● Records to use:

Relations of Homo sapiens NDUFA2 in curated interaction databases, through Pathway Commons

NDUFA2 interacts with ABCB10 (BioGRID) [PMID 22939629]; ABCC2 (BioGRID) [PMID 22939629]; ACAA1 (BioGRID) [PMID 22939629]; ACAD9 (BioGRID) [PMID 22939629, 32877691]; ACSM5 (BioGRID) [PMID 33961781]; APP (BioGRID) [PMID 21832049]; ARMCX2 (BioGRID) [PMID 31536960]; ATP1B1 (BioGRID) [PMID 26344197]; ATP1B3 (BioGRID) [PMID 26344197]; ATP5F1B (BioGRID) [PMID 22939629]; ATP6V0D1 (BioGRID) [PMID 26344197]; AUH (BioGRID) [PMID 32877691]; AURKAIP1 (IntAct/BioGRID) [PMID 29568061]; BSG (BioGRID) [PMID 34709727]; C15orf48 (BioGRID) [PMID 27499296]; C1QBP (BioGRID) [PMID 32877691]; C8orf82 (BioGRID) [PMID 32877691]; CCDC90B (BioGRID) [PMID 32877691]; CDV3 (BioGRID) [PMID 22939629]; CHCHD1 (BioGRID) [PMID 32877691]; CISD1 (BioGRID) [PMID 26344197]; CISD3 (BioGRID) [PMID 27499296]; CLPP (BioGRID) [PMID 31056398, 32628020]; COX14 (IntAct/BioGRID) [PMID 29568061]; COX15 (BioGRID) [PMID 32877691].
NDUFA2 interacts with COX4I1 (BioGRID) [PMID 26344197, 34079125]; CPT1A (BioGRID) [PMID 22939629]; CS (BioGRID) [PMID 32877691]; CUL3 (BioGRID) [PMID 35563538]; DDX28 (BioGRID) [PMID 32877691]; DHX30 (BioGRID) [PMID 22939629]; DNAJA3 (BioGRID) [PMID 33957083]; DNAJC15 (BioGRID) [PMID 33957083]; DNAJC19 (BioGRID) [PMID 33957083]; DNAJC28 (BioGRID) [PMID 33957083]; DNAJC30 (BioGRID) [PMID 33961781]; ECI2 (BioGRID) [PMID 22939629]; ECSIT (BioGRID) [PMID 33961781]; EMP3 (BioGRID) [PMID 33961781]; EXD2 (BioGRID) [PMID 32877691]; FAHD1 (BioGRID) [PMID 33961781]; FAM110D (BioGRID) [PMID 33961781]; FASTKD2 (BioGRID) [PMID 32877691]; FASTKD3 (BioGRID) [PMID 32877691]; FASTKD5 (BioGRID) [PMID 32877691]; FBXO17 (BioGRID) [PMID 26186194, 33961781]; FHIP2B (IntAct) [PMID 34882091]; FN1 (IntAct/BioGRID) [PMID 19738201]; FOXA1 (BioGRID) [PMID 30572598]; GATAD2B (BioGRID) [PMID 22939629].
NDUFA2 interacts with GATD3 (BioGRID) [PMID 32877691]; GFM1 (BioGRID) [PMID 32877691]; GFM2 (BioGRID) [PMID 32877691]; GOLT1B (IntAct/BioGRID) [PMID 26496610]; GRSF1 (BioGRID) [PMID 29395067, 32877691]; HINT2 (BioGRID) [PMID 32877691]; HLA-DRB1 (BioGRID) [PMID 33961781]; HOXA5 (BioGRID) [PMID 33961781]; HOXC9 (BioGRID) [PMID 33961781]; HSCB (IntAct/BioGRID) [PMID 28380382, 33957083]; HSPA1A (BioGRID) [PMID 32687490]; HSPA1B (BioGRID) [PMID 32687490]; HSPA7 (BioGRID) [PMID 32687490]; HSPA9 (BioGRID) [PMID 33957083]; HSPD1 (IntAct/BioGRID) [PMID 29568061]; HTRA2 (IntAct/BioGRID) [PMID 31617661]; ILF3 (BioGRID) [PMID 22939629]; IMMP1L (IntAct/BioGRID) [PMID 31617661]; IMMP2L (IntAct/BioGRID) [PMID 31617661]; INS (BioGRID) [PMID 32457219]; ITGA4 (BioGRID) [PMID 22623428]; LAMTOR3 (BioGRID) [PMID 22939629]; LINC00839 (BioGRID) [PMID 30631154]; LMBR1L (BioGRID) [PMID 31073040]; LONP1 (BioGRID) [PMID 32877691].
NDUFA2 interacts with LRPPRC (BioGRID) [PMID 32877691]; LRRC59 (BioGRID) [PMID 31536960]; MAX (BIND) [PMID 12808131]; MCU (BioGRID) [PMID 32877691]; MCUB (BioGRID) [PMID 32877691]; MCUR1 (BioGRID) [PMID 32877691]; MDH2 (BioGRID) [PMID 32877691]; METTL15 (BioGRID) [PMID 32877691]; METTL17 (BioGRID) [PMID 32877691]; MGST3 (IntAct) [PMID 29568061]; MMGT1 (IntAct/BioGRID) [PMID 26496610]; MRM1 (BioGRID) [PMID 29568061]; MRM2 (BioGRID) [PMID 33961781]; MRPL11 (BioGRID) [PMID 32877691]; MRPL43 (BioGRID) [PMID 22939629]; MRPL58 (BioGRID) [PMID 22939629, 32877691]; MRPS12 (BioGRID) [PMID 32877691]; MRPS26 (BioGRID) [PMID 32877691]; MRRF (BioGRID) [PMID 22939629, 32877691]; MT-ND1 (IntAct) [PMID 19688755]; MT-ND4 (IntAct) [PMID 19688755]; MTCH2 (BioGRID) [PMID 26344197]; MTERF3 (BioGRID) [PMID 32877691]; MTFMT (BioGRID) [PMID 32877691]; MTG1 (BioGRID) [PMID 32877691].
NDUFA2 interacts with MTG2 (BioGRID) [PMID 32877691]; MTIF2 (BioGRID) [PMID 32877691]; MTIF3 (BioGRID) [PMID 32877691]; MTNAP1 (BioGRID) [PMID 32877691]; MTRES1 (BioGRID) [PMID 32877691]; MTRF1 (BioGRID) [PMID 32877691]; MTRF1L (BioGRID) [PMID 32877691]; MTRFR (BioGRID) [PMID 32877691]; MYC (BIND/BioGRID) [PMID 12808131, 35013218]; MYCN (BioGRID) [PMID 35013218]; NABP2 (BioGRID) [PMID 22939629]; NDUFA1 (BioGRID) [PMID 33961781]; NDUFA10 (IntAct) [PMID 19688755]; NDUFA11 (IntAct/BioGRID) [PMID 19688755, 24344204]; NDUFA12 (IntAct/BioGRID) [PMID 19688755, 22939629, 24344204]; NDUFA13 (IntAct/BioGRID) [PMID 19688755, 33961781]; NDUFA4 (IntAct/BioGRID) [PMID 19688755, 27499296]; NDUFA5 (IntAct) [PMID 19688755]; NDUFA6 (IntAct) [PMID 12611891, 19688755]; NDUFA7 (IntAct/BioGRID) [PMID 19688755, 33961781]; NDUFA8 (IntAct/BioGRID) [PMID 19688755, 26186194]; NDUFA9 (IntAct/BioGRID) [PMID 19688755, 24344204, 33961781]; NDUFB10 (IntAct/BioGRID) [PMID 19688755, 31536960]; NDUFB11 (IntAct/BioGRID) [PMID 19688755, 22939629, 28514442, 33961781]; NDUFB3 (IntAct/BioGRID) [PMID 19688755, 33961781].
...
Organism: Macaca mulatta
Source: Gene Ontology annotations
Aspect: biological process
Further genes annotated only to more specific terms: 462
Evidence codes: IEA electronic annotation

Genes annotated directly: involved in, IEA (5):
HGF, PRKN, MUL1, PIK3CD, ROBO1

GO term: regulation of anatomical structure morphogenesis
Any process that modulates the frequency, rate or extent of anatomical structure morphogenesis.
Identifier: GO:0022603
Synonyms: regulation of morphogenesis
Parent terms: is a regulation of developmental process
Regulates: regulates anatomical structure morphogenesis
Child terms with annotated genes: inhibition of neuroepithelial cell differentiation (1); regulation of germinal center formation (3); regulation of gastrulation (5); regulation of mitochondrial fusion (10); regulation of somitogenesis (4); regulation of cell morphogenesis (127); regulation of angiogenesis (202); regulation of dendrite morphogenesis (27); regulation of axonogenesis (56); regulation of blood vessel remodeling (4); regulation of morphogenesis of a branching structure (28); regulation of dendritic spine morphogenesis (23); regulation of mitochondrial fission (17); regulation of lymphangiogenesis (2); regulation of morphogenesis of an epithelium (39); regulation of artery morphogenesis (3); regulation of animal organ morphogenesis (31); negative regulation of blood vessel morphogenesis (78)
==
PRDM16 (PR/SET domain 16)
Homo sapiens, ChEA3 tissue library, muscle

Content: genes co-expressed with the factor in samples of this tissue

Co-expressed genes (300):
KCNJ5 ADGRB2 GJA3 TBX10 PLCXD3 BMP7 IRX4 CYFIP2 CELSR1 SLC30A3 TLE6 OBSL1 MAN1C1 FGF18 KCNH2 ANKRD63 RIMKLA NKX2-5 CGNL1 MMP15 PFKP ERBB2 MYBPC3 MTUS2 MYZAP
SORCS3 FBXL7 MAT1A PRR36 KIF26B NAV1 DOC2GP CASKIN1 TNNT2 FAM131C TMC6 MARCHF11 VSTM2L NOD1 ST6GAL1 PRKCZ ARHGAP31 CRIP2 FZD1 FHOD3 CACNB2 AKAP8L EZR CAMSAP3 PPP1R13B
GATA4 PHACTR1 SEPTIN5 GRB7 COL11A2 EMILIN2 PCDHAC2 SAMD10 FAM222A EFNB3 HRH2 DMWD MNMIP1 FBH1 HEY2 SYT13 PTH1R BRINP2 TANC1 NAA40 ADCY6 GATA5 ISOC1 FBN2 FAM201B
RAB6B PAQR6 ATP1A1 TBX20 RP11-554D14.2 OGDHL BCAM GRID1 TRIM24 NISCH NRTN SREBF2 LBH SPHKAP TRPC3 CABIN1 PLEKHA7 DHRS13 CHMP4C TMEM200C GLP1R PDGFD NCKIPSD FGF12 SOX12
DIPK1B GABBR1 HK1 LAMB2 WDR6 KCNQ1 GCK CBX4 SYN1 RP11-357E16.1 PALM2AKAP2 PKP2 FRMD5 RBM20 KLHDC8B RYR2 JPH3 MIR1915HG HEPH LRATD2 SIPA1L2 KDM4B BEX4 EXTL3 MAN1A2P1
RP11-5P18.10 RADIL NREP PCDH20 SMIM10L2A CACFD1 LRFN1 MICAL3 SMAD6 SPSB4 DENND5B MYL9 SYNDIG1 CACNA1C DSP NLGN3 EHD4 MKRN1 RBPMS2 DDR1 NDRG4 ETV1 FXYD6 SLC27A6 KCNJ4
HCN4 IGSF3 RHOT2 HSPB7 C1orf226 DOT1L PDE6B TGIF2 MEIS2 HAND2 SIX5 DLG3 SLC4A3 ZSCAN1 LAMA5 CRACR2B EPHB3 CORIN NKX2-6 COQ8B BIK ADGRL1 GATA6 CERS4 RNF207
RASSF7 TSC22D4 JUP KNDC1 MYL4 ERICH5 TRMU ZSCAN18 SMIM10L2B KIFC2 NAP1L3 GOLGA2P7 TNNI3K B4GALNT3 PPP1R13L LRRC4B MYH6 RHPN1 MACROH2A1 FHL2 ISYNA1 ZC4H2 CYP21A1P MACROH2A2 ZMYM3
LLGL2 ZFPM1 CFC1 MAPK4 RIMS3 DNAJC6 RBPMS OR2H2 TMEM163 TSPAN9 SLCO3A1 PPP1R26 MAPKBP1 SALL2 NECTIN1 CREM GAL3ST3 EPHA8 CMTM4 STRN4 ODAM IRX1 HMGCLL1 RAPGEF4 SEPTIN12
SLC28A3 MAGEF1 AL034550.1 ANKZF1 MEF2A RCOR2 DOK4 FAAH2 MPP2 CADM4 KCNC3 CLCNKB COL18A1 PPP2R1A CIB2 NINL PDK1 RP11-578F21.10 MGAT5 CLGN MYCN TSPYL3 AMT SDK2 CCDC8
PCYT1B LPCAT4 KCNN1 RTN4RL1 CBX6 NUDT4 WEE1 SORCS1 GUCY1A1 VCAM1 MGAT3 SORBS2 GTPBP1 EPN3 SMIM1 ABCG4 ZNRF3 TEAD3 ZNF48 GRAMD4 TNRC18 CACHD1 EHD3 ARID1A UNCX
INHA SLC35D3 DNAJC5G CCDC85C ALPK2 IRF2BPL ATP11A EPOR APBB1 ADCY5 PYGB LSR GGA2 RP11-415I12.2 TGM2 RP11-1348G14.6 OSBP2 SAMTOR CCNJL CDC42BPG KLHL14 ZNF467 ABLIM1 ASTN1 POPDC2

● What the exercise asks: From the material above, set down exactly the lines starting at the one with "Source: Gene Ontology annotations" and ending at the one with "Child terms with", end lines included.

● The completed task:
Source: Gene Ontology annotations
Aspect: biological process
Further genes annotated only to more specific terms: 462
Evidence codes: IEA electronic annotation

Genes annotated directly: involved in, IEA (5):
HGF, PRKN, MUL1, PIK3CD, ROBO1

GO term: regulation of anatomical structure morphogenesis
Any process that modulates the frequency, rate or extent of anatomical structure morphogenesis.
Identifier: GO:0022603
Synonyms: regulation of morphogenesis
Parent terms: is a regulation of developmental process
Regulates: regulates anatomical structure morphogenesis
Child terms with annotated genes: inhibition of neuroepithelial cell differentiation (1); regulation of germinal center formation (3); regulation of gastrulation (5); regulation of mitochondrial fusion (10); regulation of somitogenesis (4); regulation of cell morphogenesis (127); regulation of angiogenesis (202); regulation of dendrite morphogenesis (27); regulation of axonogenesis (56); regulation of blood vessel remodeling (4); regulation of morphogenesis of a branching structure (28); regulation of dendritic spine morphogenesis (23); regulation of mitochondrial fission (17); regulation of lymphangiogenesis (2); regulation of morphogenesis of an epithelium (39); regulation of artery morphogenesis (3); regulation of animal organ morphogenesis (31); negative regulation of blood vessel morphogenesis (78)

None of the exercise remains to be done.